Когда Орельен ушел, Катрин взяла яйца и убрала их в ларь.
— Интересно, где он их раздобыл?
— Очень уж вы любопытны, девчонки! — усмехнулся брат. — Ты сделаешь нам из этих яиц великолепную яичницу — вот и всё.
Франсуа подошел к своему станку и снова уселся за него.
— А он тебя крепко любит, Лартиг, — сказал он, с грохотом запустив станок.
Катрин поскорей отвернулась, чтобы брат не заметил румянца, внезапно залившего ее щеки.
* * *
После обеда Катрин повела сестренок гулять. Обнаженный зимними ветрами лес вызывал у нее тягостное чувство. Они бродили по опушке, откуда виден был дом-на-лугах. Младшие сестренки не разделяли подавленного настроения старшей и веселились вовсю.
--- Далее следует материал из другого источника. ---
One subsystem of Lactobacillus rhamnosus strain Lrh14 (Tjmoutinho/Lactobacillus), a genome-scale metabolic model of Lacticaseibacillus rhamnosus: 3 reactions and 2 genes.
The model file names no subsystems; reactions are grouped by the subsystem or pathway that their identifiers have in BiGG, VMH, KEGG or MetaCyc.

reaction | equation | compartment | EC | gene rule | PMID
ATP:riboflavin 5'-phosphotransferase | ATP + Riboflavin ⇌ ADP + FMN + H+ | cytosol | 2.7.1.26 | 47715_._167_._peg_._2231 and 47715_._167_._peg_._2231 | -
ATP:FMN adenylyltransferase | ATP + FMN → PPi + FAD | cytosol | 2.7.7.2 | 47715_._167_._peg_._2231 and 47715_._167_._peg_._2231 | -
2,5-Diamino-6-hydroxy-4-(5-phosphoribosylamino)-pyrimidine 2-aminohydrolase | H2O + H+ + 2,5-Diamino-6-(5'-phosphoribosylamino)-4-pyrimidineone → NH3 + 5-Amino-6--5-phosphoribosylaminouracil | cytosol | 3.5.4.26 | 47715_._167_._peg_._361 | -

Genes: 47715_._167_._peg_._2231, 47715_._167_._peg_._361

Subsystem: Riboflavin metabolism
- 5-Aminolevulinate <=> Porphobilinogen. 2 5-Aminolevulinate <=> Porphobilinogen + 2 H2O (R00036, EC 4.2.1.24). Catalysed by porphobilinogen synthase: hemB (N2K98_12540).
- Porphobilinogen <=> Hydroxymethylbilane. 4 Porphobilinogen + H2O <=> Hydroxymethylbilane + 4 Ammonia (R00084, EC 2.5.1.61). Catalysed by hydroxymethylbilane synthase: hemC (N2K98_12550).
- Hydroxymethylbilane <=> Uroporphyrinogen III. Hydroxymethylbilane <=> Uroporphyrinogen III + H2O (R03165, EC 4.2.1.75). Catalysed by uroporphyrinogen III methyltransferase / synthase: N2K98_12545.
- Uroporphyrinogen III <=> Precorrin 2. 2 S-Adenosyl-L-methionine + Uroporphyrinogen III <=> 2 S-Adenosyl-L-homocysteine + Precorrin 2 (R03194, EC 2.1.1.107). Catalysed by uroporphyrinogen III methyltransferase / synthase: N2K98_12545.
- Isocitrate <=> Glyoxylate. Isocitrate <=> Succinate + Glyoxylate (R00479, EC 4.1.3.1). Catalysed by isocitrate/methylisocitrate lyase: aceA (N2K98_01585).
- 3-Phospho-D-glycerate <=> 3-Phosphonooxypyruvate. 3-Phospho-D-glycerate + NAD+ <=> 3-Phosphonooxypyruvate + NADH + H+ (R01513, EC 1.1.1.95). Catalysed by D-3-phosphoglycerate dehydrogenase / 2-oxoglutarate reductase: serA (N2K98_11345).
- D-Fructose 6-phosphate <=> D-Erythrose 4-phosphate. D-Fructose 6-phosphate + Orthophosphate <=> Acetyl phosphate + D-Erythrose 4-phosphate + H2O (R00761, EC 4.1.2.22). Catalysed by xylulose-5-phosphate/fructose-6-phosphate phosphoketolase: N2K98_00250.
- D-Fructose 6-phosphate <=> D-Fructose 1,6-bisphosphate. Diphosphate + D-Fructose 6-phosphate <=> Orthophosphate + D-Fructose 1,6-bisphosphate (R00764, EC 2.7.1.90). Catalysed by ATP-dependent phosphofructokinase / diphosphate-dependent phosphofructokinase: N2K98_13565.
- D-Ribose 5-phosphate <=> 5-Phospho-alpha-D-ribose 1-diphosphate. ATP + D-Ribose 5-phosphate <=> AMP + 5-Phospho-alpha-D-ribose 1-diphosphate (R01049, EC 2.7.6.1). Catalysed by ribose-phosphate pyrophosphokinase: N2K98_04685, N2K98_10390.
- L-Serine <=> O-Acetyl-L-serine. L-Serine + Acetyl-CoA <=> O-Acetyl-L-serine + CoA (R00586, EC 2.3.1.30). Catalysed by serine O-acetyltransferase: cysE (N2K98_10835).
- Hydrogen sulfide + O-Acetyl-L-serine <=> Acetate + L-Cysteine. O-Acetyl-L-serine + Hydrogen sulfide <=> L-Cysteine + Acetate (R00897, EC 2.5.1.47). Catalysed by cysteine synthase: N2K98_02510, cysK (N2K98_10830).
- L-Serine <=> 5,10-Methylenetetrahydromethanopterin. L-Serine + 5,6,7,8-Tetrahydromethanopterin <=> 5,10-Methylenetetrahydromethanopterin + Glycine + H2O (R09099, EC 2.1.2.1). Catalysed by glycine hydroxymethyltransferase: N2K98_04205, N2K98_16365.
SRR9219969.asm1 (Gibbons-Lab/2021_microbiome_course_data): Polyprenyl Metabolism
Organism: an organism or community that the file does not name
6 reactions and 4 genes.
The model file names no subsystems; reactions are grouped by the subsystem or pathway that their identifiers have in BiGG, VMH, KEGG or MetaCyc.

reaction | equation | compartment | EC | gene rule | PMID
HMEDS | 2-C-methyl-D-erythritol 2,4-cyclodiphosphate + 2 Reduced ferredoxin → 2 Oxidized ferredoxin + H2O + Hmbpp c | cytosol | - | k141_106_238 | -
HMEDR | 2 H+ + Hmbpp c + NADH → H2O + Isopentenyl diphosphate + NAD+ | cytosol | - | k141_48_108 | -
Decaprenyl synthase | Farnesyl diphosphate + 7 Isopentenyl diphosphate → All trans Decaprenyl diphosphate + 7 Diphosphate | cytosol | 2.5.1.91 | k141_115_33 or k141_154_214 | -
Undecaprenyl-diphosphate synthase | All trans Decaprenyl diphosphate + Isopentenyl diphosphate + H+ → Diphosphate + Undecaprenyl diphosphate | cytosol | - | k141_115_33 | -
IPDPUDCT | Geranylgeranyl diphosphate + 7 Isopentenyl diphosphate + H+ → 7 Diphosphate + Undecaprenyl diphosphate | cytosol | - | k141_115_33 | -
2C-methyl-D-erythritol 2,4 cyclodiphosphate dehydratase | 2-C-methyl-D-erythritol 2,4-cyclodiphosphate + H+ → 1-hydroxy-2-methyl-2-(E)-butenyl 4-diphosphate + H2O | cytosol | - | k141_106_238 | -

Genes: k141_115_33, k141_154_214, k141_48_108, k141_106_238
One subsystem of 2702.173 (emmamglass/ProbioticsAndWomensHealth), a genome-scale metabolic model of Gardnerella vaginalis: 12 reactions and 9 genes.
The model file names no subsystems; reactions are grouped by the subsystem or pathway that their identifiers have in BiGG, VMH, KEGG or MetaCyc.

1. L-erythro-4-Hydroxyglutamate:2-oxoglutarate aminotransferase, EC 2.6.1.1, 2.6.1.23
   (2S,4R)-2-amino-4-hydroxypentanedioate + 2-Oxoglutarate <=> (2R)-2-hydroxy-4-oxopentanedioate + L-Glutamate  (cytosol)
   Genes: gva:HMPREF0424_1220

2. ATP-L-glutamate 5-phosphotransferase, EC 2.7.2.11
   ATP + L-Glutamate <=> L-Glutamyl 5-phosphate + ADP  (cytosol)
   Genes: gva:HMPREF0424_1221

3. Glutamate-5-Semialdehyde Dehydrogenase, Glyoxysome, EC 1.2.1.41
   NADPH + H+ + L-Glutamyl 5-phosphate => L-Glutamate5-semialdehyde + NADP + Phosphate  (cytosol)
   Genes: gva:HMPREF0424_1018

4. Acetyl-Coa:Putrescine N-Acetyltransferase, EC 2.3.1.57
   Acetyl-CoA + Putrescine => N-Acetylputrescine + CoA + H+  (cytosol)
   Genes: vmi:AL543_00640

5. 4-Guanidinobutanamide amidohydrolase, EC 3.5.1.4
   4-Guanidinobutanamide + H2O => 4-Guanidinobutanoate + NH3  (cytosol)
   Genes: lagg:B0E33_10030

6. rxn05124, EC 1.4.3.-, 1.4.3.M3
   gamma-L-Glutamylputrescine + H2O + O2 => gamma-glutamyl-gamma-butyraldehyde + H2O2 + NH3  (cytosol)
   Genes: bac:BamMC406_5161

7. L-Ornithine Ammonia-Lyase (Cyclizing; L-Proline-Forming), EC 4.3.1.12
   Ornithine => L-Proline + NH3  (cytosol)
   Genes: car:cauri_1343

8. Proline Racemase, EC 5.1.1.4
   L-Proline => D-Proline  (cytosol)
   Genes: hdi:HDIA_0807

9. 1-pyrroline-5-carboxylate reductase, EC 1.5.1.2
   NADP + L-Proline <=> 1-Pyrroline-5-carboxylate + NADPH + 2 H+  (cytosol)
   Genes: gva:HMPREF0424_0647

10. 1-pyrroline-5-carboxylate reductase, EC 1.5.1.2
   NAD + L-Proline <=> NADH + 2 H+ + 1-Pyrroline-5-carboxylate  (cytosol)
   Genes: gva:HMPREF0424_0647

11. HPROa, EC 1.5.1.2
   trans-4-Hydroxy-L-proline + NAD <=> 3-Hydroxy-L-1-pyrroline-5-carboxylate + NADH + 2 H+  (cytosol)
   Genes: gva:HMPREF0424_0647

12. L-hydroxyproline dehydrogenase (NADP), EC 1.5.1.2
   NADP + trans-4-Hydroxy-L-proline <=> NADPH + 2 H+ + 3-Hydroxy-L-1-pyrroline-5-carboxylate  (cytosol)
   Genes: gva:HMPREF0424_0647

Subsystem: Arginine and proline metabolism
Histidine metabolism in Yersinia pseudotuberculosis YPIII
Subsystem of AGORA2 Yersinia pseudotuberculosis YPIII, a genome-scale metabolic model of Yersinia pseudotuberculosis YPIII, version 2.01. It holds 20 reactions and 17 genes.

1. ATP phosphoribosyltransferase, EC 2.4.2.17
   ATP + 5-Phospho-alpha-D-ribose 1-diphosphate => Diphosphate + 1-(5-Phosphoribosyl)-ATP  (cytosol)
   Genes: 502800.6.2726_1.peg

2. phosphoribosyl-ATP pyrophosphatase, EC 3.6.1.31
   Water + 1-(5-Phosphoribosyl)-ATP => proton + Diphosphate + 1-(5-Phosphoribosyl)-AMP  (cytosol)
   Genes: 502800.6.2733_5_4.peg

3. phosphoribosyl-AMP cyclohydrolase, EC 3.5.4.19
   Water + 1-(5-Phosphoribosyl)-AMP => 1-(5-Phosphoribosyl)-5-[(5-phosphoribosylamino)methylideneamino]imidazole-4-carboxamide  (cytosol)
   Genes: 502800.6.2733_5_4.peg

4. 1-(5-phosphoribosyl)-5-[(5-phosphoribosylamino)methylideneamino)imidazole-4-carboxamide isomerase, EC 5.3.1.16
   1-(5-Phosphoribosyl)-5-[(5-phosphoribosylamino)methylideneamino]imidazole-4-carboxamide <=> 5-[(5-phospho-1-deoxyribulos-1-ylamino)methylideneamino]-1-(5-phosphoribosyl)imidazole-4-carboxamide  (cytosol)
   Genes: 502800.6.2731_6.peg

5. Imidazole-glycerol-3-phosphate synthase, EC 2.4.2.-
   L-glutamine + 5-[(5-phospho-1-deoxyribulos-1-ylamino)methylideneamino]-1-(5-phosphoribosyl)imidazole-4-carboxamide => 5-Amino-1-(5-Phospho-D-ribosyl)imidazole-4-carboxamide + D-erythro-1-(Imidazol-4-yl)glycerol 3-phosphate + L-glutamate + proton  (cytosol)
   Genes: 502800.6.2730_7.peg

6. imidazoleglycerol-phosphate dehydratase, EC 4.2.1.19
   D-erythro-1-(Imidazol-4-yl)glycerol 3-phosphate => Water + 3-(Imidazol-4-yl)-2-oxopropyl phosphate  (cytosol)
   Genes: 502800.6.2729_11_8.peg

7. Histidinol-phosphate aminotransferase (EC 2.6.1.9)
   2-Oxoglutarate + L-Histidinol phosphate <=> L-glutamate + 3-(Imidazol-4-yl)-2-oxopropyl phosphate  (cytosol)
   Genes: 502800.6.2728_9.peg

8. Nforglu[c] amidohydrolase, EC 3.5.1.68
   Water + N-Formyl-L-glutamate <=> Formate + L-glutamate  (cytosol)
   Genes: g.1842.peg.1669

9. histidinol-phosphatase, EC 3.1.3.15
   Water + L-Histidinol phosphate => L-Histidinol + hydrogenphosphate  (cytosol)
   Genes: 502800.6.2729_11_8.peg

10. histidinol dehydrogenase, EC 1.1.1.23
   Water + L-Histidinol + 2 Nicotinamide adenine dinucleotide => 3 proton + L-histidine + 2 Nicotinamide adenine dinucleotide - reduced  (cytosol)
   Genes: 502800.6.2727_15.peg

11. Histidase, EC 4.3.1.3
   L-histidine => Ammonium + Urocanate  (cytosol)
   Genes: g.1842.peg.4306

12. Urocanase, EC 4.2.1.49
   Water + Urocanate => 4-Imidazolone-5-propanoate  (cytosol)
   Genes: g.1842.peg.4189

13. Imidazolonepropionase, EC 3.5.2.7
   4-Imidazolone-5-propanoate + Water => N-Formimidoyl-L-glutamate + proton  (cytosol)
   Genes: g.1842.peg.1686

14. formimidoylglutamase, EC 3.5.3.8
   N-Formimidoyl-L-glutamate + Water + proton => Formamide + L-glutamate  (cytosol)
   Genes: g.1842.peg.3856

15. N-Formimino-L-glutamate iminohydrolase, EC 3.5.3.8
   N-Formimidoyl-L-glutamate + Water + proton <=> N-Formyl-L-glutamate + Ammonium  (cytosol)
   Genes: g.1842.peg.1901

16. Histidine Decarboxylase, EC 4.1.1.22, 4.1.1.28
   proton + L-histidine => Carbon dioxide + Histamine  (cytosol)
   Genes: g.1842.peg.3219

17. L-histidinol:NAD+ oxidoreductase
   L-Histidinol + Nicotinamide adenine dinucleotide <=> proton + L-Histidinal + Nicotinamide adenine dinucleotide - reduced  (cytosol)
   Genes: g.1842.peg.1957 or g.1842.peg.1957

18. L-histidinal:NAD+ oxidoreductase
   Water + L-Histidinal + Nicotinamide adenine dinucleotide => 2 proton + L-histidine + Nicotinamide adenine dinucleotide - reduced  (cytosol)
   Genes: g.1842.peg.1957 or g.1842.peg.1957

19. Imidazole Acetaldeyde Dehydrogenase, EC 1.2.1.3
   Water + imidazole-4-acetaldehyde + Nicotinamide adenine dinucleotide => 2 proton + imidazol-4-ylacetate + Nicotinamide adenine dinucleotide - reduced  (cytosol)
   Genes: g.1842.peg.1917

20. iad[c] amidohydrolase, EC 3.5.1.4
   Water + Indole-3-acetamide => indole-3-acetate + Ammonium  (cytosol)
   Genes: g.1842.peg.2070

Genes: 502800.6.2726_1.peg, g.1842.peg.3856, g.1842.peg.4306, g.1842.peg.3219, 502800.6.2727_15.peg, g.1842.peg.1957, 502800.6.2729_11_8.peg, 502800.6.2728_9.peg, 502800.6.2730_7.peg, g.1842.peg.1917, g.1842.peg.2070, g.1842.peg.1686, g.1842.peg.1901, g.1842.peg.1669, 502800.6.2733_5_4.peg, 502800.6.2731_6.peg, g.1842.peg.4189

Они разыскивали замерзшие лужи и, громко визжа, катались по льду в своих деревянных сабо.
Катрин едва дождалась вечера; ей хотелось, чтобы Орельен и Жюли пришли как можно скорей. Она понимала, что теперь Франсуа на ее стороне, но ей нужны были еще союзники. Она решила сегодня же вечером посоветоваться с Жюли, Орельеном и Франсуа и выработать единый план действий. Брат и сестра Лартиги потеряли мать много лет назад, когда были совсем маленькими; значит, они тоже имели право голоса, и даже больше, чем крестная Фелиси. Так, по крайней мере, утверждал Франсуа.
На дворе уже совсем стемнело, когда Катрин услышала приближающиеся к дому голоса. Не в силах сдержать волнения, она кинулась открывать дверь. Но гости были еще далеко.